Brown Oculocutaneous Albinism
Rattus norvegicus, Rat Genome Database disease ontology annotations

Identifier: DOID:9004823
Parent terms: is a oculocutaneous albinism
Evidence codes: ISO sequence orthology

Genes annotated directly (1):
- Oca2 (OCA2 melanosomal transmembrane protein): ISO PMID:11179026
# TCF12 (transcription factor 12)

Organism: Homo sapiens
Source: ChEA3 tissue library, retina
Content: genes co-expressed with the factor in samples of this tissue

Co-expressed genes (300):
GABPB1, CCP110, MBTD1, NOL4, ZNF532, TP53BP1, UBE2Q2P2, ZKSCAN2, THOC1, ZNF286A, SMAD4, MYEF2, GOLGA6L9, ZSCAN29, DACH1, CTDSPL2, ANKRD10, MIB1, ZNF207, IREB2, PIAS1, ZSCAN2, RBM25, ADAMTS18, ZNF397,
ARGLU1, ARK2C, SMARCE1, TIA1, NKD1, YPEL1, PRPF39, LUC7L3, UHRF2, VPS13C, PRP4K, LUC7L, ZNF594, UBXN7, RP11-437B10.1, DLL4, KLF12, CNOT6, PUM2, INSM1, PPM1D, NSD3, DMTF1, RP11-382A20.3, SUPT20H,
PNISR, SF3B1, PAXBP1, CHRNB4, RBPJ, ZNF84, ZIC3, C2CD5, GOLGA2P7, H3-3A, ZC3H11A, CCNT2, PBRM1, CCDC14, TMTC4, SFPQ, CLK1, PCGF3, HNRNPDL, LIG3, TTC14, RSRC2, HNRNPH1, EPC2, RHBDL3,
SOS2, RRN3P1, DHX9, RFX7, SRSF11, SNAPC3, MEIS2, KIAA0753, POLI, ZNF300, SREK1, NAA16, LRRC37B, MEX3A, PARP6, DCTN5, MLLT10, SRSF5, CREBZF, SMARCAD1, MTF2, TCF4, PPP4R3A, HNRNPK, CEP95,
MTMR4, WDR48, PYGO1, ZNF781, CXXC4, SH2D7, SRSF1, HECTD2, EML4, SRSF10, RBBP6, SPG11, RP11-152F13.13, ZNF738, PDE7A, SOX4, RBM8A, EZH2, GPM6A, VASH2, NFYA, TOX3, SENP7, SPAST, CDH11,
FUBP1, NKTR, MMD, MEX3B, WSB1, NES, MSL1, HNRNPU, U2SURP, ZNF117, MAPK8, KMT5B, USP43, MAP3K7, WDR19, TMTC2, CDH20, OLIG2, KIAA0408, GSE1, RBM5, RCOR3, RP11-266L9.6, LYSMD4, TET3,
CNTNAP4, SESTD1, CREB1, PCNX4, DDX5, RPAIN, ARHGEF7, TAOK1, FBXO11, ZIC2, DCTN4, SMCHD1, MUM1, ASXL3, HP1BP3, SETBP1, TCERG1, NUDT21, ICE2, ZBTB18, KLHL23, FAN1, CTCF, SETD6, SORCS1,
NEUROD4, DDX17, BCLAF1, MATR3, ZNF154, BRD7, CBX1, HNRNPR, RP11-835E18.4, TRMT13, EPC1, DPY19L3, NCBP3, SIRT1, TRA2A, CEP170, POGZ, EIF4G2, ZNF559, FAM117B, FAM13B, ZFP1, CGGBP1, SOX2, SLC25A36,
ZNF711, PGAP1, ZNF833P, ZIC5, CHD2, C14orf39, ENO1P2, TNKS, CDK5R1, HMGB1, PHF20L1, CSPG4P10, ZNF318, NREP, ZSCAN9, HNRNPA3, PAFAH1B1, CRACD, FNBP4, MSL2, ERI2, RBBP4, ZNF559-ZNF177, ANAPC4, FAM76B,
LMNB1, RBM6, ATAD5, GTF2IP1, RBM26, ZFP62, PRDM1, SPIN1, OGA, PTPRO, TRIM24, MSI2, LRRN3, RAX, CCDC88A, YTHDC2, SEMA6D, NCAM1, SLC7A3, ZNF22, DET1, BACH2, AIF1L, NUDT11, RBMX,
UBR5, PTMA, SECISBP2, LRRC37A4P, KDM3A, NR2C2, EMSY, CELF1, FNBP1L, BTAF1, GRIK2, MACROH2A1, PCDH19, USP49, YTHDC1, PLP1, MAGI1, TCAF1, RELCH, ZC3H14, SETD5, AHSA2P, CENPV, VEZF1, KCTD3,
SUZ12P1, TRIM9, TRIM33, LDLRAD3, SP3, SRSF3, NINL, GTF2I, DPY19L2, MARCHF6, MED13L, CCAR1, RNF38, FARP1, CDH2, RBM17, AQR, MKS1, TARDBP, KIDINS220, LHX9, DNMT3B, PTPRZ1, CLK4, PAN3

> _AIM OF THE TASK_
When a line contains the string "factor", copy it from the records.

> _ANSWER TO THIS EXERCISE_
# TCF12 (transcription factor 12)
Content: genes co-expressed with the factor in samples of this tissue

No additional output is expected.